+++ Provided records +++

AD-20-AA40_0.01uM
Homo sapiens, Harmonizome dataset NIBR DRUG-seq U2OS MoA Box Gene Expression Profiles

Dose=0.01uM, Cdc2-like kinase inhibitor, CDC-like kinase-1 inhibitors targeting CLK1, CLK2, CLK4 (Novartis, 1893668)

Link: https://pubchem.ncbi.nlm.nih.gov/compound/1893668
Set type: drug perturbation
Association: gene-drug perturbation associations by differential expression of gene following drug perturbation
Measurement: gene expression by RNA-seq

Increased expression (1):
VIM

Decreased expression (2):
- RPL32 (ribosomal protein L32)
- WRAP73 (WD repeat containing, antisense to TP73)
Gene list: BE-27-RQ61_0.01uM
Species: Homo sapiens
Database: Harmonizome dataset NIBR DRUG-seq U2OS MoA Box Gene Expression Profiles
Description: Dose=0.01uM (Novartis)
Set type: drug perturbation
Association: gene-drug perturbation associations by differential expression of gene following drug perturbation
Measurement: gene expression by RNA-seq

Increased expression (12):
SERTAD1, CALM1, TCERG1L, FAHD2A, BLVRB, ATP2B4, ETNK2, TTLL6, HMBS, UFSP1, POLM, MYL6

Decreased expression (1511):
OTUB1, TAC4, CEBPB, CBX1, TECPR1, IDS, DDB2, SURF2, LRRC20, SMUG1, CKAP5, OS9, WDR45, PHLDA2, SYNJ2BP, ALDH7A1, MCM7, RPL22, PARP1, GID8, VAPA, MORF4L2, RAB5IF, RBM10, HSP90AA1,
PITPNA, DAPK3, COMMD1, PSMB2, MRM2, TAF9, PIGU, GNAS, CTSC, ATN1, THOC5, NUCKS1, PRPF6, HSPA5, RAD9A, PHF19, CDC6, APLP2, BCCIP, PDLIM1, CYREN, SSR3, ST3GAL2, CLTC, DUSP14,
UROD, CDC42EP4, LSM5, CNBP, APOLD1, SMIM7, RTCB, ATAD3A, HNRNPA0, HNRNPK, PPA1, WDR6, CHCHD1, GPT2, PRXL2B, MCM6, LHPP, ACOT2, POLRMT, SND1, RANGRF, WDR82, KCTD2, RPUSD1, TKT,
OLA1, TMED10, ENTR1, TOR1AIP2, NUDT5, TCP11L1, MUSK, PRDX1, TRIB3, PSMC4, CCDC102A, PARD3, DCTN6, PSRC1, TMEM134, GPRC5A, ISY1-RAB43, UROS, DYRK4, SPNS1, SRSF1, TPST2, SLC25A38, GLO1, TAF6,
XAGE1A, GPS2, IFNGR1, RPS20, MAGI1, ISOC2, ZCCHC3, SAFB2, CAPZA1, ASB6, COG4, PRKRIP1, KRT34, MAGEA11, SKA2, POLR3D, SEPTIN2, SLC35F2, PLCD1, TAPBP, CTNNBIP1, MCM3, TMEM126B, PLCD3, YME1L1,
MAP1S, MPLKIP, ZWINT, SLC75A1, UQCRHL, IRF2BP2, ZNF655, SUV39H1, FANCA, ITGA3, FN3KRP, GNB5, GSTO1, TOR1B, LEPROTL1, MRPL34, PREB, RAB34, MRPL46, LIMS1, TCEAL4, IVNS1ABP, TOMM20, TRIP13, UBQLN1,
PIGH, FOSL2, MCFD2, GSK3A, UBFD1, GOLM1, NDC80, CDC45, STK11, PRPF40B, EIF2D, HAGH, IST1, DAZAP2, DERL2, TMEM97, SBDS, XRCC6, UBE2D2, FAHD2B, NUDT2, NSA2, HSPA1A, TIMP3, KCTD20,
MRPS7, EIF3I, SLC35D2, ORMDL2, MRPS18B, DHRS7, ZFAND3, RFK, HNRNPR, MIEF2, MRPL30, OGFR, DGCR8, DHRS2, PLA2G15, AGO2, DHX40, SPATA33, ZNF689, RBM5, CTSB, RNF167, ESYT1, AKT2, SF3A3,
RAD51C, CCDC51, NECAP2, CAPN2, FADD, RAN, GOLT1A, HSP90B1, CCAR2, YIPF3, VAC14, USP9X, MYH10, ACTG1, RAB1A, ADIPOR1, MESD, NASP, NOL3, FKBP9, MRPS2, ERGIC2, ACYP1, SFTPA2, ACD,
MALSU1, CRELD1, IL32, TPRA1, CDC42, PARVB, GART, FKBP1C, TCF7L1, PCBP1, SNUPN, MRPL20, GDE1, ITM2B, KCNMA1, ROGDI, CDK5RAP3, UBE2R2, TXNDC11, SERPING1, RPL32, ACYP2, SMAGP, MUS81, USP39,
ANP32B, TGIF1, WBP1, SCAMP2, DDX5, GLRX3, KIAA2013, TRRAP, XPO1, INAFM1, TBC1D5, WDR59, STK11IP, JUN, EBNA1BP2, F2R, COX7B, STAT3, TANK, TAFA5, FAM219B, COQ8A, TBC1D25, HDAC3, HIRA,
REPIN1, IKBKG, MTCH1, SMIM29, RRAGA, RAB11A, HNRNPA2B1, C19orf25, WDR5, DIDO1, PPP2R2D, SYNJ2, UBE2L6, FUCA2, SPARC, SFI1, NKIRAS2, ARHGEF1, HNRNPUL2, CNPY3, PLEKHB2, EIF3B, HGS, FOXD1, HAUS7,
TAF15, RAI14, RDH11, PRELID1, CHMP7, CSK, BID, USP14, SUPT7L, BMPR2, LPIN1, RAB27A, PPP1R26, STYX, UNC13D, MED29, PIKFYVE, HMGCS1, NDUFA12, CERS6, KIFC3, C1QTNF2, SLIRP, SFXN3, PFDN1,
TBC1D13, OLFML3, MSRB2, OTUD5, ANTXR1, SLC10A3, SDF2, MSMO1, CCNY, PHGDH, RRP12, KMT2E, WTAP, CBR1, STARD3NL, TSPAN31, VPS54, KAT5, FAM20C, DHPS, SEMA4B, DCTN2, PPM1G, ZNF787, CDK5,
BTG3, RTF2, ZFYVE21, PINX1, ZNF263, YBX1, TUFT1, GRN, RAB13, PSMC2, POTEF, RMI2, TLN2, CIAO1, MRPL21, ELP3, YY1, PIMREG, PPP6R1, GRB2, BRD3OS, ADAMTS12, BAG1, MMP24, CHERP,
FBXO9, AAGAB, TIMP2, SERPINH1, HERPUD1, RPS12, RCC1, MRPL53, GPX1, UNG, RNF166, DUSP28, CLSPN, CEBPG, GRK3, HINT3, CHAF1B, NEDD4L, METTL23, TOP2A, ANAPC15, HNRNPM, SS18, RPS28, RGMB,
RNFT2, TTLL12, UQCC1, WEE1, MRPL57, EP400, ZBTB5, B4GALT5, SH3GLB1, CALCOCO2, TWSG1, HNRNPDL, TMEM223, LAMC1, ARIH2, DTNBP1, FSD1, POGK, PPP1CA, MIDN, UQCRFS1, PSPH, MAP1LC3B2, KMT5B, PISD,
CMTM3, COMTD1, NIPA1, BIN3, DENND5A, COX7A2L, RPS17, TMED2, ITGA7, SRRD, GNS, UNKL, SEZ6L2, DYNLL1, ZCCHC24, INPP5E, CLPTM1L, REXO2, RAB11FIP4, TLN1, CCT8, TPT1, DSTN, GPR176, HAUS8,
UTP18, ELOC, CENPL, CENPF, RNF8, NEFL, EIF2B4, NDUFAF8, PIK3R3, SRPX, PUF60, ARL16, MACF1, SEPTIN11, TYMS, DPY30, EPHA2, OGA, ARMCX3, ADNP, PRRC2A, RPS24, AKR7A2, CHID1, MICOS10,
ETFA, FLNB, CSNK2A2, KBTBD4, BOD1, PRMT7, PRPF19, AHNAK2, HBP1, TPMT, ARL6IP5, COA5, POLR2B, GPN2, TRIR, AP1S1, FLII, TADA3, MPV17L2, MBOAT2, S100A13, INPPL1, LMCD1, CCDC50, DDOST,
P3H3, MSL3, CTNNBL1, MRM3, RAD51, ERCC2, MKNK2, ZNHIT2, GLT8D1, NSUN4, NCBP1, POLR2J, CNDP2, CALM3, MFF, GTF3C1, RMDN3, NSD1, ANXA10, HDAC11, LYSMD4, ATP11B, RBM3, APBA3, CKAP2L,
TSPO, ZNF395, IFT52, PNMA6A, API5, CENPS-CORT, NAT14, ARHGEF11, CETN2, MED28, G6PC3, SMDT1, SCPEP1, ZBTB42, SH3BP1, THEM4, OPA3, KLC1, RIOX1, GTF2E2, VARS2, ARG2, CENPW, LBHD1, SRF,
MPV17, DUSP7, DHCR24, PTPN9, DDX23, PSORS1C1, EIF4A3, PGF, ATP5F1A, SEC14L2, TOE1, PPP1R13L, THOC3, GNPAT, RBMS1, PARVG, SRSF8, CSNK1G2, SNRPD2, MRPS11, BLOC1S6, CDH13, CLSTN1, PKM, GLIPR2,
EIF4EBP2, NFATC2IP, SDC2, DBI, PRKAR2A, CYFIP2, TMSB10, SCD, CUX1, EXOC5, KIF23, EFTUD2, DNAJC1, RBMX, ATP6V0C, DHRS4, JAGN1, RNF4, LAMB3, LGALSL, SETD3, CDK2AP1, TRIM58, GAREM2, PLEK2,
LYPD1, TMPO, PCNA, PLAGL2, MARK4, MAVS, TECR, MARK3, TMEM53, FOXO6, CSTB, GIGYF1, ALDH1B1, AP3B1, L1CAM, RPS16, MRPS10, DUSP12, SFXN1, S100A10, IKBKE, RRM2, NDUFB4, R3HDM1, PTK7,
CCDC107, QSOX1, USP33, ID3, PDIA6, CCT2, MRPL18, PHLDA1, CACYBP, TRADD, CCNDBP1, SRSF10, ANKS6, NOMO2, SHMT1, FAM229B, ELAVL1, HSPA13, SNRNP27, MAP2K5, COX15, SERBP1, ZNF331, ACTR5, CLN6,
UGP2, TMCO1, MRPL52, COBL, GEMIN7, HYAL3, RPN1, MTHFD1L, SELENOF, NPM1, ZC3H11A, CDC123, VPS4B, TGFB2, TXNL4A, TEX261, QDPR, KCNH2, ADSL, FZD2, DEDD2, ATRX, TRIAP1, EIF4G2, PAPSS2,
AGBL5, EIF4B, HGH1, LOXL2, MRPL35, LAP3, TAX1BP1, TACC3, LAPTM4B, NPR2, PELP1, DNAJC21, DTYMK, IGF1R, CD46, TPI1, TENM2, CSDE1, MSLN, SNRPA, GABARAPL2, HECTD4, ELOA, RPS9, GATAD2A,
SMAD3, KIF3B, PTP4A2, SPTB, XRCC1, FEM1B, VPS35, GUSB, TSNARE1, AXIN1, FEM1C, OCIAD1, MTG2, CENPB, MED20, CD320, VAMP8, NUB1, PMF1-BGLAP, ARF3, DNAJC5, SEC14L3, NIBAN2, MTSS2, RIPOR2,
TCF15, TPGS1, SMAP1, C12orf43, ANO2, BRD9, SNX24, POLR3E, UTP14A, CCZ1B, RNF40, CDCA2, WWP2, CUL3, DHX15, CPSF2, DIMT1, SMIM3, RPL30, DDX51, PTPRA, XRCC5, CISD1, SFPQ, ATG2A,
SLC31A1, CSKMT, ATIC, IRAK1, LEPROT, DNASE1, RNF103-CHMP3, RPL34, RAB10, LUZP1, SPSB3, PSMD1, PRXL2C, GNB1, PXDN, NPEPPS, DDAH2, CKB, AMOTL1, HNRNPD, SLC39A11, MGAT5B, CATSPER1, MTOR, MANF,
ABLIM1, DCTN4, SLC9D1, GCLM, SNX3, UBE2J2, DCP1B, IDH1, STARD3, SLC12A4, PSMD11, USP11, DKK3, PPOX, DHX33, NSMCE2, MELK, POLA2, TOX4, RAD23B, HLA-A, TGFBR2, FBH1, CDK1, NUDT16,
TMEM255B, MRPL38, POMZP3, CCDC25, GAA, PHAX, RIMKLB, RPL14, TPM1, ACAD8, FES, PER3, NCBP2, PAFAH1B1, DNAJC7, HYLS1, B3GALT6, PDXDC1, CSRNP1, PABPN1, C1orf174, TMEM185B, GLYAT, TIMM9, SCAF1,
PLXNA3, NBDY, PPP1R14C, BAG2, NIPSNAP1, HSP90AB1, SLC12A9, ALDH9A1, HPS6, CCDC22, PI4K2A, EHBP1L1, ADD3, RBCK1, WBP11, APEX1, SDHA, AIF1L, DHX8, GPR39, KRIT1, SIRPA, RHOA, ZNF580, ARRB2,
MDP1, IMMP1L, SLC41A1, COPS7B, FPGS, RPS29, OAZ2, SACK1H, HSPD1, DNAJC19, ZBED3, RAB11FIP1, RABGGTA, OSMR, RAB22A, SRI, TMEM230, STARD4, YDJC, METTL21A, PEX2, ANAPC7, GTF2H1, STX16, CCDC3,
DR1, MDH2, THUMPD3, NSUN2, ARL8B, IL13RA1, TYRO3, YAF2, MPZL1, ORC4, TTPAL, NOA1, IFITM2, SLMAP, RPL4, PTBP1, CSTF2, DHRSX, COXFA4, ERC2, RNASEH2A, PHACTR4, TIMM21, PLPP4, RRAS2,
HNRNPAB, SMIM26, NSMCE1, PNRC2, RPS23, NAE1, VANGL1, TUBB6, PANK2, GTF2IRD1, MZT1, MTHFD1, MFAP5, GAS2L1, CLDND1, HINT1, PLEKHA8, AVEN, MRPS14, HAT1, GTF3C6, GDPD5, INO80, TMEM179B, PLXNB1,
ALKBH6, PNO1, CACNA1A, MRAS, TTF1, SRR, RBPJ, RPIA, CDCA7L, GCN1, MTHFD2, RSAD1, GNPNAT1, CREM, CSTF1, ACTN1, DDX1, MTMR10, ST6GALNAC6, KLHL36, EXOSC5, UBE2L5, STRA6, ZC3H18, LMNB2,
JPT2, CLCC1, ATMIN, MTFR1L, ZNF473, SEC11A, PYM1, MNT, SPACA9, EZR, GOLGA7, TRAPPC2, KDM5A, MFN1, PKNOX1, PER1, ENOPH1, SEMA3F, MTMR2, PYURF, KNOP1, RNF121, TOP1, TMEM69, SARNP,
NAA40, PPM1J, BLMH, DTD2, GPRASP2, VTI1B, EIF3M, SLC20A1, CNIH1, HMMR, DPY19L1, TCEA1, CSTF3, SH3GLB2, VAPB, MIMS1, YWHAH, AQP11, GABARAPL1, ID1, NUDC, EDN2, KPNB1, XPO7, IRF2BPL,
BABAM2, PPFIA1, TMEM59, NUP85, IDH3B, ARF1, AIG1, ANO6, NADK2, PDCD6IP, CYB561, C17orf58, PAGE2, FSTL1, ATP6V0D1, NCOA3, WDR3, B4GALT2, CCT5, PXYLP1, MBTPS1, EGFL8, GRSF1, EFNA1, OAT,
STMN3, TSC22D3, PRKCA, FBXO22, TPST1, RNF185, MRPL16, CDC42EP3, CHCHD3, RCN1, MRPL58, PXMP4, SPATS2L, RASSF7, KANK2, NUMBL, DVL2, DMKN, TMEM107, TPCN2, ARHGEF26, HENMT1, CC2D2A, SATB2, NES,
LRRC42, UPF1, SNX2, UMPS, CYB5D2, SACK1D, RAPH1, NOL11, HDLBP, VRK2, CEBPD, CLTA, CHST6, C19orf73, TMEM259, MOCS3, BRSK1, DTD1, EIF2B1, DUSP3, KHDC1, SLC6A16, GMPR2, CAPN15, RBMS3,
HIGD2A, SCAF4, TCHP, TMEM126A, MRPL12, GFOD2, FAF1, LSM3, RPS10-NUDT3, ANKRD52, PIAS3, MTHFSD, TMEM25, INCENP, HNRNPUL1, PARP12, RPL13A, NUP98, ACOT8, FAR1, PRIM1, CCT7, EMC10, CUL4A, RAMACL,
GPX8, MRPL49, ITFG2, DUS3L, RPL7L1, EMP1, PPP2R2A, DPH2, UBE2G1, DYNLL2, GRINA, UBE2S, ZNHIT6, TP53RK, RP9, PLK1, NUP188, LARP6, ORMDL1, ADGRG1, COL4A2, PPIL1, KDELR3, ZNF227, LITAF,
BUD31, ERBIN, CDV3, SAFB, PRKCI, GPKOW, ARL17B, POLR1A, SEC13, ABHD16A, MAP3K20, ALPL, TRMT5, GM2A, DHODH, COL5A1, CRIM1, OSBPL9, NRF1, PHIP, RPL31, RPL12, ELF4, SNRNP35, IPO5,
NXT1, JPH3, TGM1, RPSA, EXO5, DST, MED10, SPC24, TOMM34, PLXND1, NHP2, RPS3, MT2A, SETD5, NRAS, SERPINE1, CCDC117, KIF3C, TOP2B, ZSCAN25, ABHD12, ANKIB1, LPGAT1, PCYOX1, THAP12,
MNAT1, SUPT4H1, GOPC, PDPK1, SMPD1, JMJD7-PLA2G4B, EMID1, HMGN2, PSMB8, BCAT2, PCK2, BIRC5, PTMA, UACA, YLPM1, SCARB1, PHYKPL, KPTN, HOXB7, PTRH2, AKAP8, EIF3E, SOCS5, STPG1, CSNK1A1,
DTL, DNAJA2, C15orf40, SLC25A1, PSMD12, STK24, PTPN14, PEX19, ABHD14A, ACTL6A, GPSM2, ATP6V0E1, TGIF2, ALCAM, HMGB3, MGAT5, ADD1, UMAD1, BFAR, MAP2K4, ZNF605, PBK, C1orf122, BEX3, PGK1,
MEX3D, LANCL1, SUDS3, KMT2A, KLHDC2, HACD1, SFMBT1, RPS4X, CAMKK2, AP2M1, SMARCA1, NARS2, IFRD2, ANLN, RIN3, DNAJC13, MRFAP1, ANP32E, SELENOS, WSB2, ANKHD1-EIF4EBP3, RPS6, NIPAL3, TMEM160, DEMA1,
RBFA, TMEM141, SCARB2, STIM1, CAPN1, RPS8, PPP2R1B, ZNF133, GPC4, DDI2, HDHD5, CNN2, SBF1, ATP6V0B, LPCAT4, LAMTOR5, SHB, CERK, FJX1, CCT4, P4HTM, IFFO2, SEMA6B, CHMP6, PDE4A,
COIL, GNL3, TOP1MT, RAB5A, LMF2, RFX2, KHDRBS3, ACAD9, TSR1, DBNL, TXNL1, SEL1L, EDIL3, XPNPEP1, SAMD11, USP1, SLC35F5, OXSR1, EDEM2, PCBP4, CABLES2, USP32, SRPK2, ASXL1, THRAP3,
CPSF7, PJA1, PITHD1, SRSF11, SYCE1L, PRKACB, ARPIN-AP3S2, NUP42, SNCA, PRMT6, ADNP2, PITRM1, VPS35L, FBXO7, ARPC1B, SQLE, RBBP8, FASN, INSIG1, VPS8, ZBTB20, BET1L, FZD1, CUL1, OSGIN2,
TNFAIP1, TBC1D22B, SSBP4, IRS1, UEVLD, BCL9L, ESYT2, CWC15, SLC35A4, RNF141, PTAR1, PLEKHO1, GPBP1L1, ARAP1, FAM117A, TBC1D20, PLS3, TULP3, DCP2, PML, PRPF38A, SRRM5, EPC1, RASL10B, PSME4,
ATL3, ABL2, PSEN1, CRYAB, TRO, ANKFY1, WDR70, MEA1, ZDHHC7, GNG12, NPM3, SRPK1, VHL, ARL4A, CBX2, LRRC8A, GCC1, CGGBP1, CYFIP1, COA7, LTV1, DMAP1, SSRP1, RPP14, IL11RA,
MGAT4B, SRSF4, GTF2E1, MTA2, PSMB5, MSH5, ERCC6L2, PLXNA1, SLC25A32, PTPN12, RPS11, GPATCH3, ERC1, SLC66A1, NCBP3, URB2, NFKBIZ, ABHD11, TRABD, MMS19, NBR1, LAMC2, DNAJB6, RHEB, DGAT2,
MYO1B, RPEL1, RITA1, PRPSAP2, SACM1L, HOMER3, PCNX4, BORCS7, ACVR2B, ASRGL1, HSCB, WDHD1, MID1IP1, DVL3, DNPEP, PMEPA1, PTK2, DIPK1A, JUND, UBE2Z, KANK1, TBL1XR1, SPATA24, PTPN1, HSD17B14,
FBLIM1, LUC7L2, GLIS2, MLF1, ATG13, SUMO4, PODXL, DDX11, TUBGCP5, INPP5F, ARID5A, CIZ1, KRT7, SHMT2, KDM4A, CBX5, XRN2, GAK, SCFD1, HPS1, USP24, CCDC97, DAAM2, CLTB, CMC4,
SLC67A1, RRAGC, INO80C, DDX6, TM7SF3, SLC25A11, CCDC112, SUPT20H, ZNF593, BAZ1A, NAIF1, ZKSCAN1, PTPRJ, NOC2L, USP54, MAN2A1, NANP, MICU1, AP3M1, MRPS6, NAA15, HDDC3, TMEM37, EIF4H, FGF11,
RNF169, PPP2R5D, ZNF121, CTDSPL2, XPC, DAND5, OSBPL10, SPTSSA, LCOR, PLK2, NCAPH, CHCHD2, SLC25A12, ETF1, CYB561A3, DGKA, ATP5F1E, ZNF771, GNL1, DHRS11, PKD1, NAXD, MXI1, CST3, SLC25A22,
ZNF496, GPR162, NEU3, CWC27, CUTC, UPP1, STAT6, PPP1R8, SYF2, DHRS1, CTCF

+++

**What you are asked to do:**
Copy out the lines above that hold the string "Profiles".

**Response:**
Homo sapiens, Harmonizome dataset NIBR DRUG-seq U2OS MoA Box Gene Expression Profiles
Database: Harmonizome dataset NIBR DRUG-seq U2OS MoA Box Gene Expression Profiles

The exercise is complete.